PROBLEM TO SOLVE.
Count the lines in the following data that include "obsolete". Please write only the number.

Records contained in a dataset.
Secondary metabolites: Trehalose Biosynthesis and Metabolism

Organism: Pseudomonas aeruginosa PAO1
Source: PAMDB

Proteins
1,4-alpha-glucan-branching enzyme (glgB, PA2153); Glucokinase (glk, PA3193); probable glycogen synthase (PA2165)

Metabolites
Adenosine diphosphate; Phosphate; Water; Pyrophosphate; Alpha-D-Glucose; Amylose; Beta-D-Glucose 6-phosphate; ADP-glucose; Beta-D-Glucose; Adenosine triphosphate; Glycogen
Curcumin-Protected PC12 Cells Against Glutamate-Induced Oxidative Toxicity.
Curcumin-Protected PC12 Cells Against Glutamate-Induced Oxidative Toxicity. Chi-Huang Chang, et al. Food Technol Biotechnol. 2014 Dec;52(4):468-478. PMC5079148, F6

Summarized biological effects of curcumin in rescuing the PC12 cell apoptosis induced by glutamate: curcumin protective activity against glutamate-induced injury through two pathways: the GSH-dependent NO-ROS pathway and the mitochondria-dependent NO-ROS pathway, which actually involves the enhancing of GPX cycle (reaction 1 and 2) to restore the reduced glutathione, increasing the antioxidant defensive capability, and protecting the mitochondrial damages by inhibiting calcium ion influx (reaction 3) and subsequent cyt c release (reaction 4), the NO production (reaction 5), downregulating the Ca2+-induced complex I inhibition (reaction 6), the ratio Bax/Bcl-2 (reaction 10) and cleaved caspase-3 (reaction 11) to avoid apoptosis. In parallel with this, curcumin alleviated the NO- -ROS-caspase-independent pathway (reaction 5→14→15→16) and oxidative lipid peroxidation (reaction 20→21→12→(13)→22→23→24) to protect PC12 cells from apoptosis. CAT=catalase, Cur= curcumin, Cyt c=cytochrome c, l-glu=l-glutamate, GSH=glutathione, GPX=glutathione peroxidase, GR=glutathione reductase, GSSG=oxidized glutathione, MDA=malondialdehyde, NOS=nitric oxide synthase, NO=nitric oxide, PT pore=permeability transition pore, ROS=reactive oxygen species, SOD=superoxide dismutase
  monosaccharide-transporting ATPase, rxn18474; EC 3.6.3.17; dG'0 -6.3 +/- 0.1 kcal/mol (eQuilibrator); MetaCyc 3.6.3.17-RXN; also called ATP phosphohydrolase (monosaccharide-importing)
H2O [inside] + ATP [inside] + L-Rhamnulose [outside] => ADP [inside] + Phosphate [inside] + H+ [inside] + L-Rhamnulose [inside]
  monosaccharide-transporting ATPase, rxn18475; EC 3.6.3.17; dG'0 -6.3 +/- 0.1 kcal/mol (eQuilibrator); MetaCyc 3.6.3.17-RXN; also called ATP phosphohydrolase (monosaccharide-importing)
H2O [inside] + ATP [inside] + Volemulose [outside] => ADP [inside] + Phosphate [inside] + H+ [inside] + Volemulose [inside]
  monosaccharide-transporting ATPase, rxn18476; EC 3.6.3.17; dG'0 -6.3 +/- 0.1 kcal/mol (eQuilibrator); MetaCyc 3.6.3.17-RXN; also called ATP phosphohydrolase (monosaccharide-importing)
H2O [inside] + ATP [inside] + D-Tagatose [outside] => ADP [inside] + Phosphate [inside] + H+ [inside] + D-Tagatose [inside]
  monosaccharide-transporting ATPase, rxn18477; EC 3.6.3.17; dG'0 -6.3 +/- 0.1 kcal/mol (eQuilibrator); MetaCyc 3.6.3.17-RXN; also called ATP phosphohydrolase (monosaccharide-importing)
H2O [inside] + ATP [inside] + butane, 2,3,4-trihydroxy-, (R*,S*)- [outside] => ADP [inside] + Phosphate [inside] + H+ [inside] + butane, 2,3,4-trihydroxy-, (R*,S*)- [inside]
  monosaccharide-transporting ATPase, rxn18478; EC 3.6.3.17; dG'0 -6.3 +/- 0.1 kcal/mol (eQuilibrator); MetaCyc 3.6.3.17-RXN; also called ATP phosphohydrolase (monosaccharide-importing)
H2O [inside] + ATP [inside] + alpha-D-Xylose [outside] => ADP [inside] + Phosphate [inside] + H+ [inside] + alpha-D-Xylose [inside]
  monosaccharide-transporting ATPase, rxn18479; EC 3.6.3.17; dG'0 -6.3 +/- 0.1 kcal/mol (eQuilibrator); MetaCyc 3.6.3.17-RXN; also called ABC-33-RXN.cp; ATP phosphohydrolase (monosaccharide-importing)
H2O [inside] + ATP [inside] + beta D-Galactose [outside] => ADP [inside] + Phosphate [inside] + H+ [inside] + beta D-Galactose [inside]
  ABC-18-RXN.cp, rxn27629; EC 3.6.3.17; dG'0 -6.3 +/- 0.1 kcal/mol (eQuilibrator); MetaCyc 3.6.3.17-RXN; Rhea 30011, 30012, 30013, 30014; also called ATP phosphohydrolase (monosaccharide-importing); monosaccharide-transporting ATPase; obsolete duplicate of rxn18456
H2O [inside] + ATP [inside] + alpha-L-arabinopyranose [outside] => ADP [inside] + Phosphate [inside] + H+ [inside] + alpha-L-arabinopyranose [inside]
  ABC-2-RXN.cp, rxn27630; EC 3.6.3.17; dG'0 -6.3 +/- 0.1 kcal/mol (eQuilibrator); MetaCyc 3.6.3.17-RXN; also called ATP phosphohydrolase (monosaccharide-importing); monosaccharide-transporting ATPase; obsolete duplicate of rxn18363
H2O [inside] + ATP [inside] + Ribose [outside] => ADP [inside] + Phosphate [inside] + H+ [inside] + Ribose [inside]
  ABC-28-RXN.cp, rxn27634; EC 3.6.3.17; dG'0 -6.3 +/- 0.1 kcal/mol (eQuilibrator); MetaCyc 3.6.3.17-RXN; also called ATP phosphohydrolase (monosaccharide-importing); monosaccharide-transporting ATPase; obsolete duplicate of rxn18436
H2O [inside] + ATP [inside] + alpha-D-Xylose [outside] => ADP [inside] + Phosphate [inside] + H+ [inside] + alpha-D-Xylose [inside]
  ABC-33-RXN.cp, rxn27635; EC 3.6.3.17; dG'0 -6.3 +/- 0.1 kcal/mol (eQuilibrator); MetaCyc 3.6.3.17-RXN; also called ATP phosphohydrolase (monosaccharide-importing); monosaccharide-transporting ATPase; obsolete duplicate of rxn18479
H2O [inside] + ATP [inside] + alpha-D-galactofuranose [outside] => ADP [inside] + Phosphate [inside] + H+ [inside] + alpha-D-galactofuranose [inside]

COMPLETED TASK.
4